Why you should listen
Chris Anderson is the Curator of TED, a nonprofit devoted to sharing valuable ideas, primarily through the medium of 'TED Talks' -- short talks that are offered free online to a global audience.
Chris was born in a remote village in Pakistan in 1957. He spent his early years in India, Pakistan and Afghanistan, where his parents worked as medical missionaries, and he attended an American school in the Himalayas for his early education. After boarding school in Bath, England, he went on to Oxford University, graduating in 1978 with a degree in philosophy, politics and economics.
Chris then trained as a journalist, working in newspapers and radio, including two years producing a world news service in the Seychelles Islands.
Back in the UK in 1984, Chris was captivated by the personal computer revolution and became an editor at one of the UK's early computer magazines. A year later he founded Future Publishing with a $25,000 bank loan. The new company initially focused on specialist computer publications but eventually expanded into other areas such as cycling, music, video games, technology and design, doubling in size every year for seven years. In 1994, Chris moved to the United States where he built Imagine Media, publisher of Business 2.0 magazine and creator of the popular video game users website IGN. Chris eventually merged Imagine and Future, taking the combined entity public in London in 1999, under the Future name. At its peak, it published 150 magazines and websites and employed 2,000 people.
This success allowed Chris to create a private nonprofit organization, the Sapling Foundation, with the hope of finding new ways to tackle tough global issues through media, technology, entrepreneurship and, most of all, ideas. In 2001, the foundation acquired the TED Conference, then an annual meeting of luminaries in the fields of Technology, Entertainment and Design held in Monterey, California, and Chris left Future to work full time on TED.
He expanded the conference's remit to cover all topics, including science, business and key global issues, while adding a Fellows program, which now has some 300 alumni, and the TED Prize, which grants its recipients "one wish to change the world." The TED stage has become a place for thinkers and doers from all fields to share their ideas and their work, capturing imaginations, sparking conversation and encouraging discovery along the way.
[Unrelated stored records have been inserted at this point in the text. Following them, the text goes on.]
# ZNF334 (zinc finger protein 334)

Organism: Homo sapiens
Source: ChEA3 tissue library, upper GI
Content: genes co-expressed with the factor in samples of this tissue

Co-expressed genes (300):
AC092638.2, FDX1P1, OR5T3, RP11-560B16.5, RPL9P3, OR2AL1P, RPL7P33, ADM5, OFCC1, ZNF563, TCF21, NAT2, MTAPP1, OGG1, TMEM100, COMMD6, RP11-140L24.3, PGBD1, C2orf66, KCNC1, CYP17A1, GOLGA6A, PAIP2B, FRA10AC1, FUNDC1,
ILKAP, EPHX4, PRAP1, INVS, RP11-468E2.2, RFESD, ARMH3, SPSB3, PDE11A, ZNF165, RP11-270C12.3, FABP5P2, CTD-2550O8.7, ZNF132, OR8S1, RP11-401E5.2, NPTXR, F10, TMEM64, EEF1GP8, AK8, CDC42EP5, NDST4, CXADRP3, PIGHP1,
OLA1P2, AP000361.2, FUT1, SEPTIN12, SUPT20HL1, UBE2V2, MTCO3P21, RGS7, ABHD14A-ACY1, RPL7AP34, LRRC27, RP11-106J23.1, RPS3AP12, UBXN7, RPS2P24, ZFX, SMIM13, IHO1, RECK, SAXO5, FOXN4, AIPL1, VAMP4, CTD-2651B20.2, CTD-2666L21.1,
RP5-1028K7.3, ZNF599, ZSCAN32, RP11-64K7.1, PLSCR4, LUM, ELOCP3, RP11-56H16.1, RP3-406A7.3, AC090960.1, RP11-16E23.4, C10orf143, RP11-347H15.5, NIPSNAP3B, NDUFB4P11, KLHL12, RIMKLBP2, JMJD6, AC010468.1, PRR11, MRPS28, GUCY2F, TBC1D3I, RP11-57C19.2, MEX3B,
COA1, TENM3, VEGFC, CLCF1, TIRAP, MTND1P8, CMPK2, RP11-366M4.2, DECR1, POGLUT2, IMMP1LP1, DGCR6, TBX2, RGR, G6PC1, MUSK, ZNF227, ACOT13, SLITRK6, TUBB4AP1, GPC3, SPRY4, IGDCC4, UNC93B6, TASL,
FBLIM1, SURF2, TSC22D1, FANCL, IL27, LMO4, HNRNPDL, MIA, CLEC12B, RP11-91I11.1, RP11-268I9.1, PLGLB1, FAU, FILIP1, HMGB1P31, DEMA1, RPL5P11, FOLH1, SNRPN, ANKRD26P1, TOMM22P5, GATD1, DHX57, ARMCX5, SMARCE1P2,
RPL5P14, PHYHD1, MMP2, RPL7AP31, CNOT6, RP4-800M22.1, PCCB, RP11-254B13.4, XKR7, EME2, PECR, RP11-572F4.1, BEND4, FBXL9P, WNT2, ZRANB3, ZNF417, TEX56P, RPL23AP23, LRRC37A9P, LPAR1, FAM78B, SPON2, CCNB3, AC092933.3,
NACA4P, SV2B, HLA-DRB6, TENT5A, MFAP4, PLCZ1, SHCBP1L, AC005086.2, PIK3C3, MYB, SERPINE2, CCDC102A, CNTN5, PUS3, TDRD12, RP11-734J24.1, FBXO4, TMSB10P2, TTC9B, TBR1, SAMTOR, POU3F4, HAPLN4, C1QTNF5, RAD51AP2,
TMEM9, GABRG3, CABP7, RP11-133K1.1, MED4, RHBDD3, MNX1, VCAM1, SAXO2, LMF1, PIERCE2, POLR1G, ICAM3, C11orf98, DCAF4L1, CDKN1B, CCDC152, HIC1, RSL24D1, RPL14, HAUS1, RP11-346I3.2, AC013404.1, RP11-61L23.2, MLH3,
RP11-385D13.1, OR2A20P, SARDH, ZNF518B, ATAT1, RP11-615I16.1, RPL7, FAS, NPRL2, PIGP, MYL10, PCMTD2, ALG6, ELAC1, ATXN1, RP11-20I20.1, DCAF15, ZNF253, NDUFA2, RGPD1, MORF4, RPL4P6, RPS27P29, RPS24, CA6,
CCNG2, RPL34P17, CYS1, AC018892.9, GKAP1, CUL5, ZNF180, MAPK7, ST20-MTHFS, LRTM3, ATG4B, PCDH18, TEAD3, ZCRB1, RP5-1174J21.2, GS1-111G14.1, SLC6A16, RPL3P4, UBA52P5, EEF1B2P7, TMEM126B, SLCO1C1, CASK, SNCG, SHISA7,
ZPLD1, RHOQP1, RPS17, RP11-318C24.1, LRP1B, RPL27, RP11-318K12.1, RP3-486D24.1, ZNHIT6, CH17-125A10.1, CLCN3P1, CSRNP3, PPFIA3, ACBD3, AGXT, RNF216P1, RP11-77K12.7, TTBK1, AGAP4, KCNA7, SLC25A46, MIER2, DGKB, RP5-827C21.1, AC073055.2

In 2006, TED experimented with posting some of its talks on the Internet. Their viral success encouraged Chris to begin positioning the organization as a global media initiative devoted to 'ideas worth spreading,' part of a new era of information dissemination using the power of online video. In June 2015, the organization posted its 2,000th talk online. The talks are free to view, and they have been translated into more than 100 languages with the help of volunteers from around the world. Viewership has grown to approximately one billion views per year.
Continuing a strategy of 'radical openness,' in 2009 Chris introduced the TEDx initiative, allowing free licenses to local organizers who wished to organize their own TED-like events. More than 8,000 such events have been held, generating an archive of 60,000 TEDx talks. And three years later, the TED-Ed program was launched, offering free educational videos and tools to students and teachers.